What happens is a display of first-rate 1901 electric technology, supplemented by a static-filled soundtrack added during a 1966 restoration. The ark rests on a pile of dirt, twisted vermin carcasses, and snake skins, helpfully identified as "Showing Everything Dead and Destroyed After Deluge." Little light bulbs flash, and the Voice in the Box pops and hisses the story of Noah and the Ark. A little set of doors opens on the ark, and out flies a raven, up and up, disappearing behind hand-painted rain clouds. More lights, more reedy thunder. A second set of doors opens, and here comes the dove, twig already in beak. It flies out to the far side of the display, then turns around and flies back into the ark, doors closing behind it. The big doors of the ark open, and out come the survivors. In the first row, pairs of carved human figures and stuffed toy animals, like elephants, horses, and lions. The second row is real stuffed birds, walking two by two. Together, they all march behind Mount Ararat, where a stone tablet carved with Bible verses swings away to reveal Noah and his family burning a sacrificial lamb. One last round of flashing lights, and the crackling music tries desperately to sound inspirational, and the whole things hiccups to a stop. That was weird. That was wonderful.
The last case isn't wired.
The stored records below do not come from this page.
One subsystem of Generated by homology with MetaCyc database (JunGeng/Microbiota-D3), a genome-scale metabolic model of Methanobrevibacter smithii ATCC 35061: 3 reactions and 2 genes.

reaction | equation | compartment | EC | gene rule | PMID
glutamine:fructose-6-phosphate amidotransferase;D-glucosamine-6-phosphate synthase;glutaminemdashfructose-6-phosphate transaminase;glucosamine:fructose-6-phosphate aminotransferase;L-glutaminemdashD-fructose-6-phosphate aminotransferase;glucosamine-fructose-6-phosphate aminotransferase | beta-D-fructofuranose 6-phosphate + L-glutamine <-> D-Glucosamine phosphate + L-glutamate | system | 2.6.1.16 | glmS | -
galactosamine-1-phosphate N-acetyltransferase | acetyl-CoA + alpha-D-galactosamine-1-phosphate -> coenzyme A + N-acetyl-alpha-D-galactosamine 1-phosphate + H+ | system | - | glmU | -
UDP-N-acetylgalactosamine diphosphorylase | N-acetyl-alpha-D-galactosamine 1-phosphate + H+ + UTP -> UDP-N-acetyl-alpha-D-galactosamine + diphosphate | system | 2.7.7.83 | glmU | -

Genes: glmS, glmU

Subsystem: UDP-N-acetyl-D-galactosamine biosynthesis III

The card at the bottom of the display reads "This Case Contains Specimens Soon To Be Extinct." The display was created little over a century ago, but the contents may surprise you. A number of animals have gone extinct in that time, but more than half of the animals in this case are still around. Certainly the Duck-Billed Platypus, of which there are two, mounted near the bottom and almost looking over their shoulders at visitors. Neither is the African Hornbill, nor the Andean Condor, though the latter is still considered 'near threatened.' Only the lone Ivory-Billed Woodpecker is critically threatened, though not officially extinct, so at least Mr. Grosjean got one right.
A group of teenagers come in (with the docent, naturally), and since the room is barely big enough to hold just me, I make a hasty exit. Though I can't help the feeling I'm being watched while I leave.